**WHAT YOU ARE ASKED TO DO:** Go through the lines below. Copy those with "epimerase".
*****
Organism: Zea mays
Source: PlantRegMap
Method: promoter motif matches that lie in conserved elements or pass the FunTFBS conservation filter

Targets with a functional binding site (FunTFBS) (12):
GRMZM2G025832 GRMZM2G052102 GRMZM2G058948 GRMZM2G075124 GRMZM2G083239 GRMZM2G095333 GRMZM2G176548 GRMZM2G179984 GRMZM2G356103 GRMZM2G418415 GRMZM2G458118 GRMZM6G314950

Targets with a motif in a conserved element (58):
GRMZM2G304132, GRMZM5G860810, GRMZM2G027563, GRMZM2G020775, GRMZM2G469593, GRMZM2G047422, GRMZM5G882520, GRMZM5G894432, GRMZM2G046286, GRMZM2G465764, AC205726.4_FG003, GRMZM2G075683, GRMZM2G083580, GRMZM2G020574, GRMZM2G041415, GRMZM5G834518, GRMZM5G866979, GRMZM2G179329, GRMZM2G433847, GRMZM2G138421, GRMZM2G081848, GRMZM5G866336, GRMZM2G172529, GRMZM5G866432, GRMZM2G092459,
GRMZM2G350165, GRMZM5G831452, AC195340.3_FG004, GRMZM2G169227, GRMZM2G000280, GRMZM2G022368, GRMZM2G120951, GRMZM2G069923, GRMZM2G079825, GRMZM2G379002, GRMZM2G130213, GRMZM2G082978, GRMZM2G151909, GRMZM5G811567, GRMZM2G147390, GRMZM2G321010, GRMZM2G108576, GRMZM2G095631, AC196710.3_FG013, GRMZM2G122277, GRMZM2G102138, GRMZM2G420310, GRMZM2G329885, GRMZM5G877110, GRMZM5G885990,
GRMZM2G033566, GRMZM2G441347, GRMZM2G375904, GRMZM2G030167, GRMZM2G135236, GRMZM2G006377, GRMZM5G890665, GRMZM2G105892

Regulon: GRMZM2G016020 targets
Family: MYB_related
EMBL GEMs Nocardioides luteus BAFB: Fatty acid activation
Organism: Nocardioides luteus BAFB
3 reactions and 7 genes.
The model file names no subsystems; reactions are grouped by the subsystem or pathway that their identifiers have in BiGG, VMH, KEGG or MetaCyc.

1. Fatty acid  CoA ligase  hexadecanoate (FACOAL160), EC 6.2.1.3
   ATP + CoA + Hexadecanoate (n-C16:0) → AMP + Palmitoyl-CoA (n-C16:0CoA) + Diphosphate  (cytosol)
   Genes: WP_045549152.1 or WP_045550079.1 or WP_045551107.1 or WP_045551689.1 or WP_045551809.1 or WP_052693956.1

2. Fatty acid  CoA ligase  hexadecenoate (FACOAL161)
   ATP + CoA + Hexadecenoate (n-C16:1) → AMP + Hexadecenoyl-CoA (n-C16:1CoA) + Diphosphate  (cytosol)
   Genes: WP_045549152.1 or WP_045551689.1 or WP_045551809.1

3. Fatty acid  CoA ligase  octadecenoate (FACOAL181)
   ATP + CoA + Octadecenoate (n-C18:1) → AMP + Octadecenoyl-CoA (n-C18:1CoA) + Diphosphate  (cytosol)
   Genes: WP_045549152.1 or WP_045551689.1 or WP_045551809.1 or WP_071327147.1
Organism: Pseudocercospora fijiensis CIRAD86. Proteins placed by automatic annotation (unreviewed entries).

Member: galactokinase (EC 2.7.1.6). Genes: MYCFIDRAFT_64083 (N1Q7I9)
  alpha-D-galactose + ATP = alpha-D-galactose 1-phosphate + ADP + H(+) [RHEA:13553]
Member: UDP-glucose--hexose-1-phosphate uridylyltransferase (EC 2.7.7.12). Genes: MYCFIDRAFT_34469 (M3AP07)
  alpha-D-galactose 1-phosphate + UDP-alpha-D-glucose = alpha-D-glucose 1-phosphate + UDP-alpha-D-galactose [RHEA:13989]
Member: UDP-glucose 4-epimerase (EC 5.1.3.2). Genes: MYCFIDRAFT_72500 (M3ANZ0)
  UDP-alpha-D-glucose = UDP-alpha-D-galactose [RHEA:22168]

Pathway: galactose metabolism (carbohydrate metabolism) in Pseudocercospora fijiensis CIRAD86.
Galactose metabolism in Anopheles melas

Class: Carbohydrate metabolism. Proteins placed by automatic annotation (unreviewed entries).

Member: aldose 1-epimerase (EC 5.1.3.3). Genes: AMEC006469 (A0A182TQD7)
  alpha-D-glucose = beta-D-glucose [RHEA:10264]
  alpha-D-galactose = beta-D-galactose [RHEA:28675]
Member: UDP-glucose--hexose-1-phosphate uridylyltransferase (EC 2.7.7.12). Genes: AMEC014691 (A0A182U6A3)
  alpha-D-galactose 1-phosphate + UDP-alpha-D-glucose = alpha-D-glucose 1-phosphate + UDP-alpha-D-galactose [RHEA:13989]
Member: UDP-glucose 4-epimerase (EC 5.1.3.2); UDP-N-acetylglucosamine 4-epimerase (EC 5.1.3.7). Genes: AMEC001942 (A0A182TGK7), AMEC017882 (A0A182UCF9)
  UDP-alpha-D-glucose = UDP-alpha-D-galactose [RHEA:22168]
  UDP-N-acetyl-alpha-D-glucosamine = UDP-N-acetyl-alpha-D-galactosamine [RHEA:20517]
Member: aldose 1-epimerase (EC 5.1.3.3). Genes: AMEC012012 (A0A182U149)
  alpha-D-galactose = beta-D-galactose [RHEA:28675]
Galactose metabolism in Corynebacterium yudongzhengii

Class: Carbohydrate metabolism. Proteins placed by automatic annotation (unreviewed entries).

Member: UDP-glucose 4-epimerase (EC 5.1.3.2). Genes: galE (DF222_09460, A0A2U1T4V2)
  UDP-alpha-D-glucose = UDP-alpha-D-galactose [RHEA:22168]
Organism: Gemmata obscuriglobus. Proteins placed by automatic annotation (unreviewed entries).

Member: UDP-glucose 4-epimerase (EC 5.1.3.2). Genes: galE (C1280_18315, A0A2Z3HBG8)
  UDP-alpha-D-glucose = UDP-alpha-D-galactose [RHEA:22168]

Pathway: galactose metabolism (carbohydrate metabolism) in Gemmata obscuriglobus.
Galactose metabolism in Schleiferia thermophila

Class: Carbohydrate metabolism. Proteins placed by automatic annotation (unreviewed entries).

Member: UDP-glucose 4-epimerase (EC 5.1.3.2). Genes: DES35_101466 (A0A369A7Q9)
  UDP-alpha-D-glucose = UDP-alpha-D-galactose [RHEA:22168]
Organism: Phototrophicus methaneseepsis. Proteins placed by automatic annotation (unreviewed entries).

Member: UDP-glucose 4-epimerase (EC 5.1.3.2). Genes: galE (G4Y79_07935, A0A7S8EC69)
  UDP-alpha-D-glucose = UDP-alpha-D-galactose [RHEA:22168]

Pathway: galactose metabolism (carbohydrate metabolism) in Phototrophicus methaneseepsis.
*****
**TASK SOLUTION:**
Member: UDP-glucose 4-epimerase (EC 5.1.3.2). Genes: MYCFIDRAFT_72500 (M3ANZ0)
Member: aldose 1-epimerase (EC 5.1.3.3). Genes: AMEC006469 (A0A182TQD7)
Member: UDP-glucose 4-epimerase (EC 5.1.3.2); UDP-N-acetylglucosamine 4-epimerase (EC 5.1.3.7). Genes: AMEC001942 (A0A182TGK7), AMEC017882 (A0A182UCF9)
Member: aldose 1-epimerase (EC 5.1.3.3). Genes: AMEC012012 (A0A182U149)
Member: UDP-glucose 4-epimerase (EC 5.1.3.2). Genes: galE (DF222_09460, A0A2U1T4V2)
Member: UDP-glucose 4-epimerase (EC 5.1.3.2). Genes: galE (C1280_18315, A0A2Z3HBG8)
Member: UDP-glucose 4-epimerase (EC 5.1.3.2). Genes: DES35_101466 (A0A369A7Q9)
Member: UDP-glucose 4-epimerase (EC 5.1.3.2). Genes: galE (G4Y79_07935, A0A7S8EC69)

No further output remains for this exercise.